Pollock first discussed that pivotal moment from The Seven Year Itch – where ‘The Girl’ stands over a subway grate to “feel the breeze” on a hot summer night in New York City – in ‘Monroe’s Gestures Between Trauma and Ecstasy,’ an essay for the 2016 anthology, Gesture and Film. Analysing “the failed photoshoot and filming of Monroe taking this pose on Lexington Avenue,” in reality a shrewd publicity stunt later “recreated away from the hooting crowds in the privacy of the Hollywood back-lot,” Pollock engaged with Aby Warburg’s “genealogy of the Nympha rather than what be expected – Venus.” She expands upon this theory in Killing Men & Dying Women

If Monroe was a brilliant comic actress, she was neither laughable nor comic, whatever idiotic role she had to play. What she created on screen or for the still camera was a word I found in Julia Kristeva’s writing about infantile laughter and the mother’s laughing face … The aura of Monroe’s face calls for this term: riant (laughing) loveliness that I relate as affect to the pathos formel of the Nympha, encoding a life force, a liveliness … Monroe offered neither the face of Garbo’s cold beauty nor cheap sexualisation. She created and projected the face of joy that was figured by half-closed eyes and mouth open in laughter … Proposing Marilyn Monroe as a riant pathos formel, the Nympha figure of life and loveliness, I escape the deadly triangulation Pollock, Monroe, Krasner that I posed at the start. Monroe-ness is indirectly discoverable and inscribed by the painter who might answer back to Julia Kristeva’s scepticism about laughter in women’s creation in what Lee Krasner, painting her way through grief and beyond what Prophecy had allowed to surface, I need to write another book. It will come from the other side of this coin where Monroe and Krasner might align, as creative women enabling us to image and to imagine difference in 1950s painting.
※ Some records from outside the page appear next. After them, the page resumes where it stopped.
A KEGG organism pathway
Organism: Phragmites australis (common reed) (Eukaryotes > Plants > Monocots > Grass family)

[Interactions and regulation (reference wiring, genes placed by orthology)]
The complex of 133899689 [NCKAP1] + 133911573 [CYFIP] activates 133886970 [ARPC5] group (133886970 [ARPC5], 133913772 [ARPC4], 133922359 [ARPC3], 133898439 [ACTR3], 133900527 [ACTR2], 133908390 [ARPC2]).
The complex of 133899689 [NCKAP1] + 133911573 [CYFIP] activates 133886970 [ARPC5] group.

[Genes]
133913747: shaggy-related protein kinase kappa-like [K03083; EC 2.7.11.26]
133915037: shaggy-related protein kinase kappa-like [K03083; EC 2.7.11.26]
133885329: mitogen-activated protein kinase kinase 1 [K04368; EC 2.7.12.2]
133908626: mitogen-activated protein kinase kinase 1-like [K04368; EC 2.7.12.2]
133919572: mitogen-activated protein kinase kinase 1-like [K04368; EC 2.7.12.2]
133928300: mitogen-activated protein kinase kinase 1-like [K04368; EC 2.7.12.2]
133884627: rac-like GTP-binding protein 1 [K04392]
133891746: rac-like GTP-binding protein 7 [K04392]
133918244: rac-like GTP-binding protein 6 [K04392]
133920188: rac-like GTP-binding protein 5 isoform X1 [K04392]
133920825: rac-like GTP-binding protein 5 [K04392]
133929220: rac-like GTP-binding protein 2 [K04392]
133886234: probable histone acetyltransferase HAC-like 3 isoform X1 [K04498; EC 2.3.1.48]
133899949: probable histone acetyltransferase HAC-like 3 isoform X1 [K04498; EC 2.3.1.48]
133900104: probable histone acetyltransferase HAC-like 3 isoform X1 [K04498; EC 2.3.1.48]
133918331: probable histone acetyltransferase HAC-like 1 isoform X1 [K04498; EC 2.3.1.48]
133922700: probable histone acetyltransferase HAC-like 1 [K04498; EC 2.3.1.48]
133927346: probable histone acetyltransferase HAC-like 1 [K04498; EC 2.3.1.48]
133910031: presenilin-like protein At1g08700 [K04505; EC 3.4.23.-]
133911573: cytoplasmic FMR1 interacting protein [K05749]
133899689: probable protein NAP1 [K05750]
133886970: actin-related protein 2/3 complex subunit 5A-like [K05754]
133913772: actin related protein 2/3 complex, subunit 4 [K05755]
133922359: actin-related protein 2/3 complex subunit 3 [K05756]
133908390: actin-related protein 2/3 complex subunit 2A-like isoform X1 [K05758]
133909644: probable gamma-secretase subunit PEN-2 [K06170]
133929082: probable gamma-secretase subunit PEN-2 [K06170]
133921288: nicastrin [K06171]
133884481: serine\/threonine-protein phosphatase PP1-like [K06269; EC 3.1.3.16]
133899766: serine\/threonine-protein phosphatase PP1-like [K06269; EC 3.1.3.16]
133903291: serine\/threonine-protein phosphatase PP1-like [K06269; EC 3.1.3.16]
133911832: serine\/threonine-protein phosphatase PP1-like [K06269; EC 3.1.3.16]
133912142: serine\/threonine-protein phosphatase PP1 [K06269; EC 3.1.3.16]
133913844: serine\/threonine-protein phosphatase PP1 isozyme 3-like [K06269; EC 3.1.3.16]
133920117: serine\/threonine-protein phosphatase PP1 [K06269; EC 3.1.3.16]
133920900: serine\/threonine-protein phosphatase PP1-like [K06269; EC 3.1.3.16]
133926302: serine\/threonine-protein phosphatase PP1-like [K06269; EC 3.1.3.16]
133928471: serine\/threonine-protein phosphatase PP1-like isoform X1 [K06269; EC 3.1.3.16]
133930807: serine\/threonine-protein phosphatase PP1 [K06269; EC 3.1.3.16]
133900097: 14-3-3-like protein GF14-D [K06630]
133899155: MOB kinase activator-like 1A [K06685]
133912671: MOB kinase activator-like 1A isoform X1 [K06685]
133900527: actin-related protein 2 [K17260]
133898439: actin-related protein 3-like isoform X1 [K18584]

Name of this pathway: Cadherin signaling - Phragmites australis (common reed)
KEGG pathway paua04519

That ‘other book,’ as the author reveals in a footnote, is already in progress. In Monroe’s Mov(i)es: Nation, Gender, Performance, Griselda Pollock will “elaborate on Monroe’s creative conversations with and resistance to the dominant, even archetypal, phallocentric structuring of gender and fantasies of sexual difference in this decade in post-war US-America’s twin cultural capitals.”